Si Lady Anne lo pensaba, no lo dijo. 
-La culpa ha sido en parte mía -continuó Egbert, con menor jovialidad-. Después de todo, soy un ser humano... Pero tú pareces olvidar que no soy más que un ser humano... 

Insistió en ese punto como si se hubiera sugerido infundadamente que su constitución se asemejaba a la de un sátiro, con prolongaciones cabrunas donde finalizaba lo humano. 
El pardillo recomenzó su aria de Ifigenia en Táuride. Egbert comenzó a deprimirse. Lady Anne no estaba bebiendo su té. Tal vez no se sentía del todo bien. Pero cuando Lady Anne no se sentía del todo bien, no solía mostrarse reticente al respecto. “Nadie sabe lo que me hacen sufrir las indigestiones” era una de sus frases favoritas, pero esa falta de conocimiento sólo podía deberse a la audición defectuosa de los demás, pues la cantidad de información disponible sobre el tema hubiera suministrado material suficiente para una monografía. Evidentemente, Lady Anne no se sentía bien. Egbert comenzó a pensar que no merecía el trato que estaba recibiendo. Naturalmente comenzó a hacer concesiones. 

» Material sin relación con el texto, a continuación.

One subsystem of AGORA 1.03 Alcaligenes faecalis subsp. faecalis NCIB 8687, a genome-scale metabolic model of Alcaligenes faecalis subsp. faecalis NCIB 8687: 18 reactions and 4 genes.

- L-alanyl-L-aspartate + Water ⇌ L-alanine + L-aspartate(1-) in the cytosol. Hydrolysis of L-alanyl-L-aspartate, encoded by ((g.24921.CDS.2454 or g.24921.CDS.354)) or ((g.24921.CDS.948)) or ((g.24921.CDS.2620)).
- L-alanyl-L-glutamine + Water ⇌ L-alanine + L-glutamine in the cytosol. Hydrolysis of L-alanyl-L-glutamine, encoded by ((g.24921.CDS.2454 or g.24921.CDS.354)) or ((g.24921.CDS.948)) or ((g.24921.CDS.2620)).
- L-alanyl-L-glutamate + Water ⇌ L-alanine + L-glutamate(1-) in the cytosol. Hydrolysis of L-alanyl-L-glutamate, encoded by ((g.24921.CDS.2454 or g.24921.CDS.354)) or ((g.24921.CDS.948)) or ((g.24921.CDS.2620)).
- L-alanylglycine + Water ⇌ L-alanine + Glycine in the cytosol. Hydrolysis of L-alanylglycine, encoded by ((g.24921.CDS.2454 or g.24921.CDS.354)) or ((g.24921.CDS.948)) or ((g.24921.CDS.2620)).
- L-alanyl-L-histidine + Water ⇌ L-alanine + L-histidine in the cytosol. Hydrolysis of L-alanyl-L-histidine, encoded by ((g.24921.CDS.354 or g.24921.CDS.2454)) or ((g.24921.CDS.948)) or ((g.24921.CDS.2620)).
- L-alanyl-L-leucine + Water ⇌ L-alanine + L-leucine in the cytosol. Hydrolysis of L-alanyl-L-leucine, encoded by ((g.24921.CDS.2454 or g.24921.CDS.354)) or ((g.24921.CDS.948)) or ((g.24921.CDS.2620)).
- L-alanyl-L-threonine + Water ⇌ L-alanine + L-threonine in the cytosol. Hydrolysis of L-alanyl-L-threonine, encoded by ((g.24921.CDS.2454 or g.24921.CDS.354)) or ((g.24921.CDS.948)) or ((g.24921.CDS.2620)).
- Water + L-methionyl-L-alanine ⇌ L-alanine + L-methionine in the cytosol. Hydrolysis of L-methionyl-L-alanine, encoded by ((g.24921.CDS.2454 or g.24921.CDS.354)) or ((g.24921.CDS.948)) or ((g.24921.CDS.2620)).
- Glycyl-L-methionine + Water ⇌ Glycine + L-methionine in the cytosol. Hydrolysis of Glycyl-L-methionine, encoded by ((g.24921.CDS.2454 or g.24921.CDS.354)) or ((g.24921.CDS.948)) or ((g.24921.CDS.2620)).
- Glycyl-L-asparagine + Water ⇌ L-asparagine + Glycine in the cytosol. Hydrolysis of Glycyl-L-asparagine, encoded by ((g.24921.CDS.354 or g.24921.CDS.2454)) or ((g.24921.CDS.948)) or ((g.24921.CDS.2620)).
- Glycyl-L-aspartate + Water ⇌ L-aspartate(1-) + Glycine in the cytosol. Hydrolysis of Glycyl-L-aspartate, encoded by ((g.24921.CDS.2454 or g.24921.CDS.354)) or ((g.24921.CDS.948)) or ((g.24921.CDS.2620)).
- Glycyl-L-glutamine + Water ⇌ L-glutamine + Glycine in the cytosol. Hydrolysis of Glycyl-L-glutamine, encoded by ((g.24921.CDS.2454 or g.24921.CDS.354)) or ((g.24921.CDS.948)) or ((g.24921.CDS.2620)).
- Glycyl-L-glutamate + Water ⇌ L-glutamate(1-) + Glycine in the cytosol. Hydrolysis of Glycyl-L-glutamate, encoded by ((g.24921.CDS.354 or g.24921.CDS.2454)) or ((g.24921.CDS.948)) or ((g.24921.CDS.2620)).
- Glycylleucine + Water ⇌ Glycine + L-leucine in the cytosol. Hydrolysis of Glycylleucine (EC 3.4.11.2), encoded by ((g.24921.CDS.354 or g.24921.CDS.2454)) or ((g.24921.CDS.948)) or ((g.24921.CDS.2620)).
- Glycylphenylalanine + Water ⇌ Glycine + L-phenylalanine in the cytosol. Hydrolysis of Glycylphenylalanine (EC 3.4.11.2, 3.4.13), encoded by ((g.24921.CDS.2454 or g.24921.CDS.354)) or ((g.24921.CDS.948)) or ((g.24921.CDS.2620)).
- Glycylproline + Water ⇌ Glycine + L-proline in the cytosol. Hydrolysis of Prolylglycine (EC 3.4.13.18), encoded by ((g.24921.CDS.354 or g.24921.CDS.2454)) or ((g.24921.CDS.948)) or ((g.24921.CDS.2620)).
- Glycyl-L-tyrosine + Water ⇌ Glycine + L-tyrosine in the cytosol. Hydrolysis of Glycyl-L-tyrosine, encoded by ((g.24921.CDS.2454 or g.24921.CDS.354)) or ((g.24921.CDS.948)) or ((g.24921.CDS.2620)).
- Gly-Cys + Water → L-cysteine + Glycine in the cytosol. Gly-Cys aminopeptidase, encoded by ((g.24921.CDS.2454 or g.24921.CDS.354)) or ((g.24921.CDS.948)) or ((g.24921.CDS.2620)).

Subsystem: Peptide metabolism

-Me atrevería a decir -observó, moviéndose hacia el centro de la alfombra tanto como le permitió Don Tarquino- que la culpa fue mía. Deseo, si puedo hacer así que las cosas vuelvan a ser felices, emprender una vida mejor... 

Se preguntaba vagamente cómo sería posible hacer esto. En la edad madura, las tentaciones aparecían sin mayor insistencia, como un niño pobre que pide sus regalos de navidad en febrero por la simple razón de no haberlos recibido en diciembre. No tenía más intención de sucumbir a las tentaciones que la que tenía de adquirir los cuchillos de pescado y las estolas de piel que las damas se ven obligadas a sacrificar a través de las columnas de avisos durante doce meses al año. Sin embargo, había algo impresionante en su voluntaria renuncia a posibles enormidades latentes. Lady Anne no dio señales de estar impresionada. 
Egbert la miró nervioso a través de sus anteojos. Llevar la peor parte de una discusión con ella no era experiencia nueva. Llevar la peor parte de un monólogo era una novedad humillante. 

-Debo ir a vestirme para la cena -anunció en un tono en el que intentó poner alguna sombra de severidad. Antes de cerrar la puerta, un acceso final de debilidad lo impulsó a hacer un nuevo intento: 
-¿No estamos comportándonos como unos tontos? 
-Como un tonto, sí -fue el comentario mental de Don Tarquino al cerrarse la puerta detrás de Egbert. Luego levantó en el aire sus patas aterciopeladas y saltó suavemente sobre un estante de libros inmediatamente inferior a la jaula del pardillo. Era la primera vez que parecía notar la existencia del pájaro, pero estaba llevando a cabo un plan de acción largamente meditado. El pardillo, que se había creído una especie de déspota, se encogió de repente hasta casi la tercera parte de su tamaño normal, para sucumbir luego con un inútil aleteo y estridentes chillidos. Había costado 27 chelines sin la jaula, pero Lady Anne no dio señales de intervenir. Hacía dos horas que estaba muerta.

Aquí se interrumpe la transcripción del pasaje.